School of Computer Science and Engineering, The Hebrew University of Jerusalem, Israel, Edmond J. Safra Campus, Givat Ram, 9190401, Jerusalem, Israel.
Department of Orthopedics, Hadassah University Medical Center, Jerusalem, Israel.
Int J Comput Assist Radiol Surg. 2023 Dec;18(12):2179-2189. doi: 10.1007/s11548-023-02907-0. Epub 2023 Apr 25.
Radiographic parameters (RPs) provide objective support for effective decision making in determining clinical treatment of distal radius fractures (DRFs). This paper presents a novel automatic RP computation pipeline for computing the six anatomical RPs associated with DRFs in anteroposterior (AP) and lateral (LAT) forearm radiographs.
The pipeline consists of: (1) segmentation of the distal radius and ulna bones with six 2D Dynamic U-Net deep learning models; (2) landmark points detection and distal radius axis computation from the segmentations with geometric methods; (3) RP computation and generation of a quantitative DRF report and composite AP and LAT radiograph images. This hybrid approach combines the advantages of deep learning and model-based methods.
The pipeline was evaluated on 90 AP and 93 LAT radiographs for which ground truth distal radius and ulna segmentations and RP landmarks were manually obtained by expert clinicians. It achieves an accuracy of 94 and 86% on the AP and LAT RPs, within the observer variability, and an RP measurement difference of 1.4 ± 1.2° for the radial angle, 0.5 ± 0.6 mm for the radial length, 0.9 ± 0.7 mm for the radial shift, 0.7 ± 0.5 mm for the ulnar variance, 2.9 ± 3.3° for the palmar tilt and 1.2 ± 1.0 mm for the dorsal shift.
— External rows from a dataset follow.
  Carbamate <=> Carbamoyl phosphate. ATP + Carbamate <=> ADP + Carbamoyl phosphate (R01395, EC 2.7.2.2, 6.3.5.5). Catalysed by carbamate kinase: Q9293_11365; carbamoyl-phosphate synthase large subunit: Q9293_05650, carB; carbamoyl-phosphate synthase small subunit: carA.
  D-Allose 6-phosphate <=> D-Allulose 6-phosphate (R09030, EC 5.3.1.6). Catalysed by ribose 5-phosphate isomerase B: Q9293_00610.
  Glutaminyl-tRNA <=> L-Glutamine. ATP + L-Glutamine + tRNA(Gln) <=> AMP + Diphosphate + Glutaminyl-tRNA (R03652, EC 6.1.1.18). Catalysed by glutaminyl-tRNA synthetase: Q9293_02660.
  Glutaminyl-tRNA <=> L-Glutamyl-tRNA(Gln). Glutaminyl-tRNA + L-Glutamate + Orthophosphate + ADP <=> L-Glutamyl-tRNA(Gln) + L-Glutamine + ATP + H2O (R03905, EC 6.3.5.7). Catalysed by aspartyl-tRNA(Asn)/glutamyl-tRNA(Gln) amidotransferase subunit A: gatA (Q9293_07370); aspartyl-tRNA(Asn)/glutamyl-tRNA(Gln) amidotransferase subunit B: gatB (Q9293_18555); aspartyl-tRNA(Asn)/glutamyl-tRNA(Gln) amidotransferase subunit C: gatC (Q9293_06105).
  2',3'-Cyclic CMP <=> 3'-CMP. 2',3'-Cyclic CMP + H2O <=> 3'-CMP (R03929, EC 3.1.4.16). Catalysed by 2',3'-cyclic-nucleotide 2'-phosphodiesterase / 3'-nucleotidase: Q9293_02050; 2',3'-cyclic-nucleotide 2'-phosphodiesterase: Q9293_09920.
  3'-CMP <=> Cytidine. 3'-CMP + H2O <=> Cytidine + Orthophosphate (R02370, EC 3.1.3.6). Catalysed by 2',3'-cyclic-nucleotide 2'-phosphodiesterase / 3'-nucleotidase: Q9293_02050; 5'/3'-nucleotidase: surE.
  Globoside <=> alpha-D-Galactosyl-(1->4)-beta-D-galactosyl-(1->4)-beta-D-glucosyl-(1<->1)-ceramide. alpha-D-Galactosyl-(1->4)-beta-D-galactosyl-(1->4)-beta-D-glucosyl-(1<->1)-ceramide + N-Acetyl-D-galactosamine <=> Globoside + H2O (R04184, EC 3.2.1.52). Catalysed by hexosaminidase: Q9293_08905.
  alpha-D-Galactosyl-(1->4)-beta-D-galactosyl-(1->4)-beta-D-glucosyl-(1<->1)-ceramide <=> Lactosylceramide. alpha-D-Galactosyl-(1->4)-beta-D-galactosyl-(1->4)-beta-D-glucosyl-(1<->1)-ceramide + H2O <=> D-Galactose + Lactosylceramide (R03618, EC 3.2.1.22). Catalysed by alpha-galactosidase: Q9293_18025.
  N-Acetyl-D-galactosaminyl-(N-acetylneuraminyl)-D-galactosyl-D-glucosylceramide <=> GM3. N-Acetyl-D-galactosaminyl-(N-acetylneuraminyl)-D-galactosyl-D-glucosylceramide + H2O <=> GM3 + N-Acetyl-D-galactosamine (R04586, EC 3.2.1.52). Catalysed by hexosaminidase: Q9293_08905.
  5-Hydroxyindoleacetaldehyde <=> 5-Hydroxyindoleacetate. 5-Hydroxyindoleacetaldehyde + NAD+ + H2O <=> 5-Hydroxyindoleacetate + H+ + NADH (R04903, EC 1.2.1.3). Catalysed by aldehyde dehydrogenase (NAD+): Q9293_08840.
  5-Hydroxykynurenamine <=> 5-Hydroxykynurenine. 5-Hydroxykynurenamine + CO2 <=> 5-Hydroxykynurenine (R04909, EC 4.1.1.28). Catalysed by aromatic-L-amino-acid/L-tryptophan decarboxylase: Q9293_12505.
  Selenohomocysteine <=> L-Selenomethionine. Selenohomocysteine + 5-Methyltetrahydropteroyltri-L-glutamate <=> L-Selenomethionine + Tetrahydropteroyltri-L-glutamate (R09365, EC 2.1.1.13). Catalysed by 5-methyltetrahydrofolate--homocysteine methyltransferase: metH.
  L-Selenomethionine <=> Selenomethionyl-tRNA(Met). ATP + L-Selenomethionine + tRNA(Met) <=> AMP + Diphosphate + Selenomethionyl-tRNA(Met) (R04773, EC 6.1.1.10). Catalysed by methionyl-tRNA synthetase: metG (Q9293_08470).
  GA2 <=> Lactosylceramide. GA2 + H2O <=> Lactosylceramide + N-Acetyl-D-galactosamine (R03492, EC 3.2.1.52). Catalysed by hexosaminidase: Q9293_08905.
  2',3'-Cyclic GMP <=> Guanosine 3'-phosphate. 2',3'-Cyclic GMP + H2O <=> Guanosine 3'-phosphate (R05135, EC 3.1.4.16). Catalysed by 2',3'-cyclic-nucleotide 2'-phosphodiesterase / 3'-nucleotidase: Q9293_02050; 2',3'-cyclic-nucleotide 2'-phosphodiesterase: Q9293_09920.
  Guanosine 3'-phosphate <=> Guanosine. Guanosine 3'-phosphate + H2O <=> Guanosine + Orthophosphate (R02148, EC 3.1.3.6). Catalysed by 2',3'-cyclic-nucleotide 2'-phosphodiesterase / 3'-nucleotidase: Q9293_02050; 5'/3'-nucleotidase: surE.
  trans-3-Chloroacrylic acid <=> trans-3-Chloroallyl aldehyde. trans-3-Chloroallyl aldehyde + H2O <=> trans-3-Chloroacrylic acid + 2 H+ (R05237, EC 1.2.1.3). Catalysed by aldehyde dehydrogenase (NAD+): Q9293_08840.
  cis-3-Chloroacrylic acid <=> cis-3-Chloroallyl aldehyde. cis-3-Chloroallyl aldehyde + H2O <=> cis-3-Chloroacrylic acid + 2 H+ (R05238, EC 1.2.1.3). Catalysed by aldehyde dehydrogenase (NAD+): Q9293_08840.
  Chloroacetic acid <=> Chloroacetaldehyde. Chloroacetaldehyde + NAD+ + H2O <=> Chloroacetic acid + NADH + H+ (R05286, EC 1.2.1.3). Catalysed by aldehyde dehydrogenase (NAD+): Q9293_08840.
  L-Allothreonine <=> L-2-Amino-3-oxobutanoic acid. L-Allothreonine + NADP+ <=> L-2-Amino-3-oxobutanoic acid + NADPH + H+ (R10851, EC 1.1.1.381). Catalysed by 3-hydroxy acid dehydrogenase / malonic semialdehyde reductase: Q9293_04420.
  (S)-2-Aminobutanoate <=> 2-Oxobutanoate. (S)-2-Aminobutanoate + 2-Oxoglutarate <=> 2-Oxobutanoate + L-Glutamate (R10991, EC 2.6.1.42). Catalysed by branched-chain amino acid aminotransferase: Q9293_02755.
  Acyl-[acyl-carrier protein] <=> Acyl phosphate. Acyl-[acyl-carrier protein] + Orthophosphate <=> Acyl phosphate + Acyl-carrier protein (R12240, EC 2.3.1.274). Catalysed by phosphate acyltransferase: plsX (Q9293_12640).
  Acyl-[acyl-carrier protein] + Malonyl-[acyl-carrier protein] <=> 3-Oxoacyl-[acyl-carrier protein] + CO2 + Acyl-carrier protein (R02768, EC 2.3.1.179). Catalysed by 3-oxoacyl-[acyl-carrier-protein] synthase II: fabF.

## Other genes on the map
  atpB (Q9293_12710): F-type H+-transporting ATPase subunit a [K02108]
  Q9293_15750: hypothetical protein [K02109]
  atpA (Q9293_15735): F-type H+/Na+-transporting ATPase subunit alpha [K02111; EC 7.1.2.2, 7.2.2.1]
  atpD (Q9293_15725): F-type H+/Na+-transporting ATPase subunit beta [K02112; EC 7.1.2.2, 7.2.2.1]
  atpH (Q9293_15740): F-type H+-transporting ATPase subunit delta [K02113]
  atpG (Q9293_15730): F-type H+-transporting ATPase subunit gamma [K02115]
  coxB (Q9293_16395): cytochrome c oxidase subunit II [K02275; EC 7.1.1.9]
  Q9293_16385: cytochrome c oxidase subunit 3 family protein [K02276; EC 7.1.1.9]
  nagB (Q9293_14925): glucosamine-6-phosphate deaminase [K02564; EC 3.5.99.6]
  mtgA (Q9293_09610): peptidoglycan glycosyltransferase [K03814; EC 2.4.99.28]
  Q9293_11025: PBP1A family penicillin-binding protein [K05366; EC 2.4.99.28, 3.4.16.4]
  mrdA (Q9293_01225): penicillin-binding protein 2 [K05515; EC 3.4.16.4]

This pathway is Metabolic pathways - Geothrix sp. PMB-07.
KEGG pathway gep01100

Our pipeline is the first fully automatic method that accurately and robustly computes the RPs for a wide variety of clinical forearm radiographs from different sources, hand orientations, with and without cast. The computed accurate and reliable RF measurements may support fracture severity assessment and clinical management.
影像学参数(RPs)为有效决策提供客观支持,有助于确定桡骨远端骨折(DRF)的临床治疗方案。本文提出了一种新的自动 RP 计算流程,用于计算前后位(AP)和侧位(LAT)前臂 X 光片中与 DRF 相关的六个解剖学 RP。
该流程包括:(1)使用六个二维动态 U-Net 深度学习模型对桡骨和尺骨进行分割;(2)使用几何方法从分割结果中检测标志点并计算桡骨远端轴线;(3)计算 RP 并生成定量 DRF 报告和复合 AP 和 LAT 射线照片图像。这种混合方法结合了深度学习和基于模型方法的优势。
该流程在 90 张 AP 和 93 张 LAT X 光片上进行了评估,这些 X 光片的桡骨和尺骨分割以及 RP 标志点均由专家临床医生手动获得。在观察者可变性范围内,该流程在 AP 和 LAT RP 上的准确率分别达到 94%和 86%,桡骨角的 RP 测量差值为 1.4±1.2°,桡骨长度为 0.5±0.6mm,桡骨移位为 0.9±0.7mm,尺侧变异为 0.7±0.5mm,掌倾角为 2.9±3.3°,背侧移位为 1.2±1.0mm。
我们的流程是第一个能够从不同来源、不同手位、有或没有石膏的各种临床前臂 X 光片中准确、稳健地计算 RP 的全自动方法。计算出的准确可靠的 RF 测量值可能有助于骨折严重程度评估和临床管理。